В сельских домах перуанских горцев рядом с дверью обычно ставят каменную скамейку, и возле порога, через который я переступил, стояла как раз такая скамья; она стояла тут с незапамятных времен моего детства; как часто мы сиживали на ней, начищая ее штанами до блеска! Отворив обшарпанную дверку, мы сели на скамью и поставили рядом фонарь, грустно глядевший на нас своим единственным глазом. Свет бил Анхелю прямо в лицо, и чем больше проходило времени, чем сильнее растравлялись наши раны, тем более изможденным, осунувшимся оно становилось, и порою казалось даже почти прозрачным. Когда Анхель в очередной раз изменился в лице, я обнял его и принялся гладить и осыпать поцелуями его бородатые щеки с суровыми скулами, по которым опять градом покатились слезы.
Далекая молния, одинокая, не сопровождавшаяся ударом грома — летом такие зарницы в горах не редкость,— высветила чрево ночи. Я потер глаза и повернулся к Анхелю. Но ни его, ни фонаря, ни скамьи — вообще ничего рядом не оказалось. Никаких звуков тоже не было слышно. Я как бы враз лишился всех чувств, всех способностей, кроме способности мыслить. Мне почудилось, будто я лежу в могиле...

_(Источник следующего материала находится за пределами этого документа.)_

- D-Galacturonate [extracellular space] + H+ [extracellular space] → D-Galacturonate [cytosol] + H+ [cytosol]. D-galacturonate transport via proton symport, reversible, encoded by k141_49_17. MetaNetX MNXR100020.
- D-Galactose [extracellular space] + H+ [extracellular space] → D-Galactose [cytosol] + H+ [cytosol]. D galactose transport in via proton symport, encoded by k141_52_19 or k141_75_139. Rhea 29019, 29020; MetaNetX MNXR100026.
- D-Glucosamine [extracellular space] + Phosphoenolpyruvate [cytosol] → D-Glucosamine 6-phosphate [cytosol] + Pyruvate [cytosol]. D-glucosamine transport via PEP:Pyr PTS, encoded by k141_18_62. MetaNetX MNXR100034.
- D-Glucuronate [extracellular space] + H+ [extracellular space] → D-Glucuronate [cytosol] + H+ [cytosol]. D-glucuronate transport via proton symport, reversible, encoded by k141_49_149 or k141_49_17. Rhea 28955, 28956; MetaNetX MNXR100234.
- D-Glucose [extracellular space] + Phosphoenolpyruvate [cytosol] → D-Glucose 6-phosphate [cytosol] + Pyruvate [cytosol]. D-glucose transport via PEP:Pyr PTS, encoded by k141_18_62. MetaNetX MNXR100237.
- ATP [cytosol] + L-Glutamine [extracellular space] + H2O [cytosol] → ADP [cytosol] + L-Glutamine [cytosol] + H+ [cytosol] + Phosphate [cytosol]. L-glutamine transport via ABC system (EC 3.6.3.21), encoded by k141_14_183 or k141_57_28 or k141_57_81 or k141_59_298 or k141_72_202. Rhea 29895, 29896; MetaNetX MNXR100258.
- ATP [cytosol] + Beta-1,3/1,4-glucan (Barley, n=6, Glc beta1->3,4 Glc) [extracellular space] + H2O [cytosol] → ADP [cytosol] + Beta-1,3/1,4-glucan (Barley, n=6, Glc beta1->3,4 Glc) [cytosol] + H+ [cytosol] + Phosphate [cytosol]. Glucan transport via ATP transporter, no gene assigned. MetaNetX MNXR100279.
- ATP [cytosol] + Beta-1,3/1,4-glucan (Barley, n=4, Glc beta1->3,4 Glc) [extracellular space] + H2O [cytosol] → ADP [cytosol] + Beta-1,3/1,4-glucan (Barley, n=4, Glc beta1->3,4 Glc) [cytosol] + H+ [cytosol] + Phosphate [cytosol]. Glucan transport via ATP transporter, no gene assigned. MetaNetX MNXR100280.
- ATP [cytosol] + L-Glutamate [extracellular space] + H2O [cytosol] → ADP [cytosol] + L-Glutamate [cytosol] + H+ [cytosol] + Phosphate [cytosol]. L-glutamate transport via ABC system (EC 3.6.3.21), encoded by k141_14_183 or k141_57_28 or k141_57_81. Rhea 29035, 29036; MetaNetX MNXR100299.
- Glycerol 3-phosphate [extracellular space] + H+ [extracellular space] → Glycerol 3-phosphate [cytosol] + H+ [cytosol]. Glycerol 3 phosphate transport in via proton symport, encoded by k141_37_74. MetaNetX MNXR100309.
- ATP [cytosol] + Glycine betaine [extracellular space] + H2O [cytosol] → ADP [cytosol] + Glycine betaine [cytosol] + H+ [cytosol] + Phosphate [cytosol]. Glycine betaine transport via ABC system, encoded by k141_14_114 or k141_37_66 or k141_5_19 or k141_75_256. Rhea 32783, 32784; MetaNetX MNXR100314.
- Glycerol 3-phosphate [extracellular space] + Phosphate [cytosol] → Glycerol 3-phosphate [cytosol] + Phosphate [extracellular space]. Glycerol-3-phosphate : phosphate antiporter, encoded by k141_37_74. Rhea 29015, 29016; MetaNetX MNXR100321.
- ATP [cytosol] + Reduced glutathione [extracellular space] + H2O [cytosol] → ADP [cytosol] + Reduced glutathione [cytosol] + H+ [cytosol] + Phosphate [cytosol]. Glutathione transport, encoded by k141_57_81 or k141_72_202.
- Hydrogen sulfide [cytosol] ⇌ Hydrogen sulfide [extracellular space]. H2s transport (diffusion), encoded by spontaneous. MetaNetX MNXR100494.
- H+ [periplasm] + Hexadecanoate (n-C16:0) [periplasm] → H+ [cytosol] + Hexadecanoate (n-C16:0) [cytosol]. Hexadecanoate transport via proton symport, no gene assigned. MetaNetX MNXR100583.
- ATP [cytosol] + H2O [cytosol] + L-Histidine [extracellular space] → ADP [cytosol] + H+ [cytosol] + L-Histidine [cytosol] + Phosphate [cytosol]. L-histidine transport via ABC system (EC 3.6.3.21), encoded by k141_14_183 or k141_37_70 or k141_57_28. Rhea 29891, 29892; MetaNetX MNXR100644.
- ATP [cytosol] + H2O [cytosol] + L-Isoleucine [extracellular space] → ADP [cytosol] + H+ [cytosol] + L-Isoleucine [cytosol] + Phosphate [cytosol]. L-isoleucine transport via ABC system, encoded by k141_14_183 or k141_57_28 or k141_5_19. Rhea 29819, 29820; MetaNetX MNXR100821.
- ATP [cytosol] + H2O [cytosol] + Myo-Inositol [extracellular space] → ADP [cytosol] + H+ [cytosol] + Myo-Inositol [cytosol] + Phosphate [cytosol]. Inositol transport in via ABC transport, encoded by k141_14_183. MetaNetX MNXR100846.
- H+ [extracellular space] + Myo-Inositol [extracellular space] → H+ [cytosol] + Myo-Inositol [cytosol]. Inositol transport in via proton symport, encoded by k141_75_139. MetaNetX MNXR100841.
- ATP [cytosol] + H2O [cytosol] + Potassium [extracellular space] → ADP [cytosol] + H+ [cytosol] + Potassium [cytosol] + Phosphate [cytosol]. Potassium ABC transporter (EC 3.6.3.10, 3.6.3.12), encoded by k141_75_146 or k141_75_147 or (k141_75_146 and k141_75_147) or (k141_75_145 and k141_75_146 and k141_75_147). Rhea 16777, 16778; MetaNetX MNXR100657.
- ATP [cytosol] + H2O [cytosol] + L-Leucine [extracellular space] → ADP [cytosol] + H+ [cytosol] + L-Leucine [cytosol] + Phosphate [cytosol]. L-leucine transport via ABC system, encoded by k141_14_183 or k141_57_28 or k141_5_19. Rhea 29807, 29808; MetaNetX MNXR101054.
- ATP [cytosol] + H2O [cytosol] + Laminaribiose [extracellular space] → ADP [cytosol] + H+ [cytosol] + Laminaribiose [cytosol] + Phosphate [cytosol]. Laminoribiose transport via ABC-transporter, no gene assigned. MetaNetX MNXR101099.
- Maltose [extracellular space] + Phosphoenolpyruvate [cytosol] → Maltose 6'-phosphate [cytosol] + Pyruvate [cytosol]. Maltose transport via PEP:Pyr PTS, encoded by k141_18_62. MetaNetX MNXR101363.
- 2 H+ [extracellular space] + L-Lactate [cytosol] + L-Malate [extracellular space] + Sodium [cytosol] → 2 H+ [cytosol] + L-Lactate [extracellular space] + L-Malate [cytosol] + Sodium [extracellular space]. Malate HNa lactate antiporter, encoded by k141_24_143. MetaNetX MNXR101369.
- ATP [cytosol] + H2O [cytosol] + Mannotriose (beta-1,4) [extracellular space] → ADP [cytosol] + H+ [cytosol] + Mannotriose (beta-1,4) [cytosol] + Phosphate [cytosol]. Mannotriose transport via ABC transporter, no gene assigned. MetaNetX MNXR101398.
- D-Mannose [extracellular space] + Phosphoenolpyruvate [cytosol] → D-Mannose 6-phosphate [cytosol] + Pyruvate [cytosol]. D-mannose transport via PEP:Pyr PTS, encoded by k141_18_62. MetaNetX MNXR101401.
- Melibiose [extracellular space] ⇌ Melibiose [cytosol]. Melibiose transport (transport mechanism unknown - evidence from biolog data), no gene assigned.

Затем я вновь увидел брата, фонарь, скамейку. Однако Анхель выглядел совершенно иначе: посвежевшим, умиротворенным и — не знаю, может, я ошибаюсь, но, по-моему, лицо его больше не было ни грустным, ни осунувшимся. Еще раз оговорюсь, что, вероятно, мне это просто померещилось, ибо трудно даже представить себе подобную метаморфозу.

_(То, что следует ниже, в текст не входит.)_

A KEGG organism pathway
Organism: Aeromonas sp. ASNIH3 (Prokaryotes > Bacteria > other Gammaproteobacteria > Aeromonas)

Genes
* C2U39_11845: D-alanine--D-alanine ligase [K01921; EC 6.3.2.4]
* alr (C2U39_17500): alanine racemase [K01775; EC 5.1.1.1]
* C2U39_02610: UDP-N-acetylmuramoyl-tripeptide--D-alanyl-D-alanine ligase [K01929; EC 6.3.2.10]
* C2U39_02615: phospho-N-acetylmuramoyl-pentapeptide-transferase [K01000; EC 2.7.8.13]
* murG (C2U39_02630): undecaprenyldiphospho-muramoylpentapeptide beta-N-acetylglucosaminyltransferase [K02563; EC 2.4.1.227]

Name of this pathway: Vancomycin resistance - Aeromonas sp. ASNIH3
KEGG pathway aea01502
Class: Human Diseases > Drug resistance: antimicrobial

Vancomycin (VCM) is a glycopeptide antibiotic agent that inhibits the synthesis of peptidolgycan in the production of bacterial cell walls. It is active in most Gram-positive bacteria and acts by binding to the D-Ala-D-Ala C-terminus of pentapeptide, thus blocking the addition of subunits to the peptidoglycan backbone. The resistance to VCM was first described among enterococci in the late 1980s in Europe. Subsequently, vancomycin-resistant enteococci (VRE) have been observed in many countries. The genes encoding resistance are carried on plasmids that can tranfer themselves from cell to cell and on tranponsons that can jump from plamids to the chromosome. Up to now, at least six resistance operon types are characterized, namely VanA, VanB, VanC, VanD, VanE and VanG. The VanA and VanB operons are detected on plasmids or in the chromosome, whereas the rest are found in the chromosome. In addition, Streptomyces, which is non-pathogenic, non-glycopeptide-producing actinomycete, also shows high-level resistance to VCM. In Streptomyces, novel genes (vanK and vanJ) are characterized with no counterparts found in the resistance clusters of pathogenic bacteria. The expression of vancomycin resistance pathway is induced by the VanS-VanR two component system, and D-Ala-D-Lac or D-Ala-D-Ser dipsipeptides are formed in place of D-Ala-D-Ala dipeptide. Thus, VCM cannot bind to pentadepsipeptide[D-Lac] or pentadepsipeptide[D-Ser]. The D-Ala-D-Lac variation shows high levels of resistance to VCM, especially in VanA type, wheras the D-Ala-D-Ser variation shows low levels of resistance. The modified pepidoglycan can interact with cross-linking enzymes (PBPs), thus cell wall is successfully formed.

— Вот она передо мной как живая,— продолжал я сквозь слезы,— не знает, бедняжка, чем еще меня одарить, а сама пеняет: «Ах ты обманщик, обманщик! Притворяешься, будто плачешь, а оказывается, украдкой смеешься...» А целовала она меня больше, чем всех вас вместе взятых, ведь я был в семье младшим!
В конце нашего скорбного бдения лицо Анхеля стало вновь изможденным и, как раньше, до зарницы, каким-то удивительно бесплотным. Так что мне наверняка померещилось, наверняка это был лишь обман зрения, вызванный слишком яркой вспышкой света, не мог же брат действительно воспринимать смерть матери с таким облегчением и радостью!

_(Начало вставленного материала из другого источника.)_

Folate metabolism in Homo sapiens
Subsystem of SYNPD (opencobra/COBRA.papers), a genome-scale metabolic model of Homo sapiens. It holds 35 reactions and 12 genes.

1. Gamma-Glutamyl Hydrolase (10Fthf7Glu), Lysosomal (GGH_10FTHF7GLUl)
   10-Formyltetrahydrofolate-[Glu](7) + H2O => 10-Formyltetrahydrofolate-[Glu](6) + L-Glutamate  (lysosome)
   Genes: GGH
   Evidence: PMID 11375437, 2867095, 9614206
   Note: REMOVES EITHER ONE OR TWO GLUTAMYL RESIDUES WITH A REACTION (WILL ONLY REPRESENT 1) IT

2. Gamma-Glutamyl Hydrolase (10Fthf6Glu), Lysosomal (GGH_10FTHF6GLUl)
   10-Formyltetrahydrofolate-[Glu](6) + H2O => 10-Formyltetrahydrofolate-[Glu](5) + L-Glutamate  (lysosome)
   Genes: GGH
   Evidence: PMID 11375437, 2867095, 9614206
   Note: REMOVES EITHER ONE OR TWO GLUTAMYL RESIDUES WITH A REACTION (WILL ONLY REPRESENT 1) IT

3. Gamma-Glutamyl Hydrolase (10Fthf5Glu), Lysosomal (GGH_10FTHF5GLUl)
   10-Formyltetrahydrofolate-[Glu](5) + 4 H2O => 10-Formyltetrahydrofolate + 4 L-Glutamate  (lysosome)
   Genes: GGH
   Evidence: PMID 11375437, 2867095, 9614206
   Note: REMOVES EITHER ONE OR TWO GLUTAMYL RESIDUES WITH A REACTION (WILL ONLY REPRESENT 1) - last step from 5-glutamyl to monoglutamyl is in one step IT

4. Gamma-Glutamyl Hydrolase (7Dhf), Lysosomal (GGH_7DHFl)
   H2O + Heptaglutamyl Folate (Dhf) => Hexaglutamyl Folate (Dhf) + L-Glutamate  (lysosome)
   Genes: GGH
   Evidence: PMID 11375437, 2867095, 9614206
   Note: REMOVES EITHER ONE OR TWO GLUTAMYL RESIDUES WITH A REACTION (WILL ONLY REPRESENT 1) IT

5. Gamma-Glutamyl Hydrolase (6Dhf), Lysosomal (GGH_6DHFl), EC 2.6.1.16
   H2O + Hexaglutamyl Folate (Dhf) => Pentaglutamyl Folate (Dhf) + L-Glutamate  (lysosome)
   Genes: GGH
   Evidence: PMID 11375437, 2867095, 9614206
   Note: REMOVES EITHER ONE OR TWO GLUTAMYL RESIDUES WITH A REACTION (WILL ONLY REPRESENT 1) IT

6. Gamma-Glutamyl Hydrolase (5Dhf), Lysosomal (GGH_5DHFl)
   4 H2O + Pentaglutamyl Folate (Dhf) => 7,8-Dihydrofolate + 4 L-Glutamate  (lysosome)
   Genes: GGH
   Evidence: PMID 11375437, 2867095, 9614206
   Note: REMOVES EITHER ONE OR TWO GLUTAMYL RESIDUES WITH A REACTION (WILL ONLY REPRESENT 1) - last step from 5-glutamyl to monoglutamyl is in one step IT

7. Gamma-Glutamyl Hydrolase (7Thf), Lysosomal (GGH_7THFl)
   H2O + Heptaglutamyl Folate (Thf) => Hexaglutamyl Folate (Thf) + L-Glutamate  (lysosome)
   Genes: GGH
   Evidence: PMID 11375437, 2867095, 9614206
   Note: REMOVES EITHER ONE OR TWO GLUTAMYL RESIDUES WITH A REACTION (WILL ONLY REPRESENT 1) IT

8. Gamma-Glutamyl Hydrolase (6Thf), Lysosomal (GGH_6THFl)
   H2O + Hexaglutamyl Folate (Thf) => Pentaglutamyl Folate (Thf) + L-Glutamate  (lysosome)
   Genes: GGH
   Evidence: PMID 11375437, 2867095, 9614206
   Note: REMOVES EITHER ONE OR TWO GLUTAMYL RESIDUES WITH A REACTION (WILL ONLY REPRESENT 1) IT

9. Gamma-Glutamyl Hydrolase (5Thf), Lysosomal (GGH_5THFl)
   4 H2O + Pentaglutamyl Folate (Thf) => 4 L-Glutamate + 5,6,7,8-Tetrahydrofolate  (lysosome)
   Genes: GGH
   Evidence: PMID 11375437, 2867095, 9614206
   Note: REMOVES EITHER ONE OR TWO GLUTAMYL RESIDUES WITH A REACTION (WILL ONLY REPRESENT 1) - last step from 5-glutamyl to monoglutamyl is in one step IT

10. Methylenetetrahydrofolate Dehydrogenase (NAD), Mitochondrial (MTHFD2m), EC 1.5.1.5
   NAD+ + 5,10-Methylenetetrahydrofolate <=> NADH + 5,10-Methenyltetrahydrofolate  (mitochondrion)
   Genes: MTHFD2
   Evidence: PMID 8218174

11. Methenyltetrahydrifikate Cyclohydrolase, Mitochondrial (MTHFCm), EC 3.5.4.9
   H2O + 5,10-Methenyltetrahydrofolate <=> 10-Formyltetrahydrofolate + H+  (mitochondrion)
   Genes: MTHFD1L or MTHFD2
   Evidence: PMID 12937168

12. Methylenetetrahydrofolate Dehydrogenase (NADP), Mitochondrial (MTHFDm), EC 1.5.1.5
   NADP+ + 5,10-Methylenetetrahydrofolate <=> NADPH + 5,10-Methenyltetrahydrofolate  (mitochondrion)
   Genes: MTHFD1L or MTHFD2 or MTHFD1
   Evidence: PMID 12937168, 8218174

13. Dihydrofolate:NADP+ Oxidoreductase (r0514), EC 1.5.1.3
   NADPH + Folate => NADP+ + 7,8-Dihydrofolate  (mitochondrion)
   Genes: DHFR
   Evidence: PMID 15153070, 16171773, 1631094, 4396284, 6882460, 962851

14. 5, 6, 7, 8-Tetrahydrofolate:NADP+ Oxidoreductase (r0226), EC 1.5.1.3
   H+ + NADPH + 7,8-Dihydrofolate => NADP+ + 5,6,7,8-Tetrahydrofolate  (mitochondrion)
   Genes: DHFR
   Evidence: PMID 15153070, 16171773, 1631094, 6882460, 962851

15. Folate Reductase (FOLR2), EC 1.5.1.3
   NADPH + Folate => NADP+ + 7,8-Dihydrofolate  (cytosol)
   Genes: DHFR

16. Folylpolyglutamate Synthetase (Dhf) (FPGS4), EC 6.3.2.17
   ATP + 4 L-Glutamate + 7,8-Dihydrofolate => 3 H2O + H+ + ADP + Orthophosphate + Pentaglutamyl Folate (Dhf)  (cytosol)
   Genes: FPGS
   Evidence: PMID 10777604

17. Folylpolyglutamate Synthetase (Dhf) (FPGS5), EC 6.3.2.17
   ATP + L-Glutamate + Pentaglutamyl Folate (Dhf) => H+ + ADP + Orthophosphate + Hexaglutamyl Folate (Dhf)  (cytosol)
   Genes: FPGS
   Evidence: PMID 10777604

18. Folylpolyglutamate Synthetase (Dhf) (FPGS6), EC 6.3.2.17
   ATP + L-Glutamate + Hexaglutamyl Folate (Dhf) => H+ + ADP + Orthophosphate + Heptaglutamyl Folate (Dhf)  (cytosol)
   Genes: FPGS
   Evidence: PMID 10777604

19. 5, 6, 7, 8-Tetrahydrofolate:NAD+ Oxidoreductase (r0224), EC 1.5.1.3
   H+ + NADH + 7,8-Dihydrofolate => NAD+ + 5,6,7,8-Tetrahydrofolate  (cytosol)
   Genes: DHFR
   Evidence: PMID 15153070, 1631094, 6882460

20. Dihydrofolate Reductase (DHFR), EC 1.5.1.3
   H+ + NADPH + 7,8-Dihydrofolate <=> NADP+ + 5,6,7,8-Tetrahydrofolate  (cytosol)
   Genes: DHFR
   Evidence: PMID 6504041

21. Folylpolyglutamate Synthetase (FPGS), EC 6.3.2.17
   ATP + 4 L-Glutamate + 5,6,7,8-Tetrahydrofolate => 3 H2O + H+ + ADP + Orthophosphate + Pentaglutamyl Folate (Thf)  (cytosol)
   Genes: FPGS
   Evidence: PMID 10777604

22. Folylpolyglutamate Synthetase (FPGS2), EC 6.3.2.17
   ATP + L-Glutamate + Pentaglutamyl Folate (Thf) => H+ + ADP + Orthophosphate + Hexaglutamyl Folate (Thf)  (cytosol)
   Genes: FPGS
   Evidence: PMID 10777604

23. Folylpolyglutamate Synthetase (FPGS3), EC 6.3.2.17
   ATP + L-Glutamate + Hexaglutamyl Folate (Thf) => H+ + ADP + Orthophosphate + Heptaglutamyl Folate (Thf)  (cytosol)
   Genes: FPGS
   Evidence: PMID 10777604

24. Gamma-Glutamyl Hydrolase (r1383), EC 3.4.19.9
   6 H2O + Heptaglutamyl Folate (Thf) => 6 L-Glutamate + 5,6,7,8-Tetrahydrofolate  (cytosol)
   Genes: GGH
   Evidence: PMID 12909365, 16859665

25. Folylpolyglutamate Synthetase (10Fthf) (FPGS8), EC 6.3.2.17
   10-Formyltetrahydrofolate-[Glu](5) + ATP + L-Glutamate => 10-Formyltetrahydrofolate-[Glu](6) + H+ + ADP + Orthophosphate  (cytosol)
   Genes: FPGS
   Evidence: PMID 10777604

26. Folylpolyglutamate Synthetase (10Fthf) (FPGS9), EC 6.3.2.17
   10-Formyltetrahydrofolate-[Glu](6) + ATP + L-Glutamate => 10-Formyltetrahydrofolate-[Glu](7) + H+ + ADP + Orthophosphate  (cytosol)
   Genes: FPGS
   Evidence: PMID 10777604

27. Folylpolyglutamate Synthetase (10Fthf) (FPGS7), EC 6.3.2.17
   10-Formyltetrahydrofolate + ATP + 4 L-Glutamate => 10-Formyltetrahydrofolate-[Glu](5) + 3 H2O + H+ + ADP + Orthophosphate  (cytosol)
   Genes: FPGS
   Evidence: PMID 10777604

28. Formate-Tetrahydrofolate Ligase (FTHFL), EC 6.3.2.17
   ATP + Formate + 5,6,7,8-Tetrahydrofolate => 10-Formyltetrahydrofolate + ADP + Orthophosphate  (cytosol)
   Genes: MTHFD1 or LOC286297

29. Formyltetrahydrofolate Dehydrogenase (FTHFDH), EC 1.5.1.6
   10-Formyltetrahydrofolate + H2O + NADP+ => H+ + NADPH + CO2 + 5,6,7,8-Tetrahydrofolate  (cytosol)
   Genes: ALDH1L1 or ALDH1L2
   Evidence: PMID 2733692

30. Methenyltetrahydrofolate Cyclohydrolase (MTHFC), EC 3.5.4.9
   H2O + 5,10-Methenyltetrahydrofolate <=> 10-Formyltetrahydrofolate + H+  (cytosol)
   Genes: MTHFD1 or MTHFD2P1 or MTHFD2L
   Evidence: PMID 2786332

31. Dihydrofolate:NAD+ Oxidoreductase (r0512), EC 1.5.1.3
   NAD+ + 7,8-Dihydrofolate <=> NADH + Folate  (cytosol)
   Genes: DHFR
   Evidence: PMID 15153070, 1631094, 6882460

32. 5, 10-Methylenetetrahydrofolatereductase (NADPH) (MTHFR3), EC 1.5.1.20
   2 H+ + NADPH + 5,10-Methylenetetrahydrofolate => NADP+ + 5-Methyltetrahydrofolate  (cytosol)
   Genes: MTHFR
   Note: absorbed folate undergoes conversion to 5-methyl-THF within the enterocytes.

33. 5-Methyltetrahydrofolate:NAD+ Oxidoreductase / Ec:1.5.1.20 (r0792)
   NAD+ + 5-Methyltetrahydrofolate <=> 2 H+ + NADH + 5,10-Methylenetetrahydrofolate  (cytosol)
   Genes: MTHFR
   Evidence: PMID 1119805, 2383427

34. Methylenetetrahydrofolate Dehydrogenase (NADP) (MTHFD), EC 1.5.1.5
   NADP+ + 5,10-Methylenetetrahydrofolate <=> NADPH + 5,10-Methenyltetrahydrofolate  (cytosol)
   Genes: MTHFD1 or MTHFR
   Evidence: PMID 2786332

35. Methylenetetrahydrofolate Dehydrogenase (NAD) (MTHFD2), EC 1.5.1.5
   NAD+ + 5,10-Methylenetetrahydrofolate <=> NADH + 5,10-Methenyltetrahydrofolate  (cytosol)
   Genes: MTHFD2P1 or MTHFD2L or MTHFD2
   Evidence: PMID 2786332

Еще не начало светать, когда я оседлал лошадь и отправился на асиенду, распрощавшись с Анхелем, который намеревался пробыть в отчем доме еще несколько дней, поскольку ему нужно было уладить в Сантьяго кое-какие дела.
В конце первого дня пути приключилось со мной нечто неслыханное. Доехав до постоялого двора, я присел было на скамью отдохнуть, как вдруг местная старушка спросила, глядя на меня испуганно и жалостливо: «Что у вас, сеньор, с лицом? Ах ты господи, да оно у вас никак окровавлено?!»
Я подскочил как ужаленный. Глянул в зеркало, и действительно, лицо у меня было сплошь усеяно крошечными пятнышками запекшейся крови. Я содрогнулся, и мне захотелось убежать от самого себя как можно дальше. Кровь? Откуда? Я прижимался лицом к лицу плачущего Анхеля. Но... Нетнет... Однако откуда же тогда взялась кровь? Можете себе представить, как сжалась моя грудь от тысячи страшных, тревожных предчувствий. Такого потрясения я не испытывал ни разу. Я не могу и никогда не смогу подобрать нужных слов, чтобы выразить свои тогдашние чувства. И даже сейчас, в сей одинокой обители, где я пишу эти строки, я воочию вижу и засохшую кровь у себя на лице, и старуху с постоялого двора, и мое путешествие верхом, и плачущего брата, которого я не желаю целовать, и мою покойную матушку, и...
...Написав это, я пулей вылетел на балкон, дыхание у меня прерывалось, лоб покрылся холодной испариной. Настолько меня страшит и подавляет воспоминание о таинственных алых пятнах...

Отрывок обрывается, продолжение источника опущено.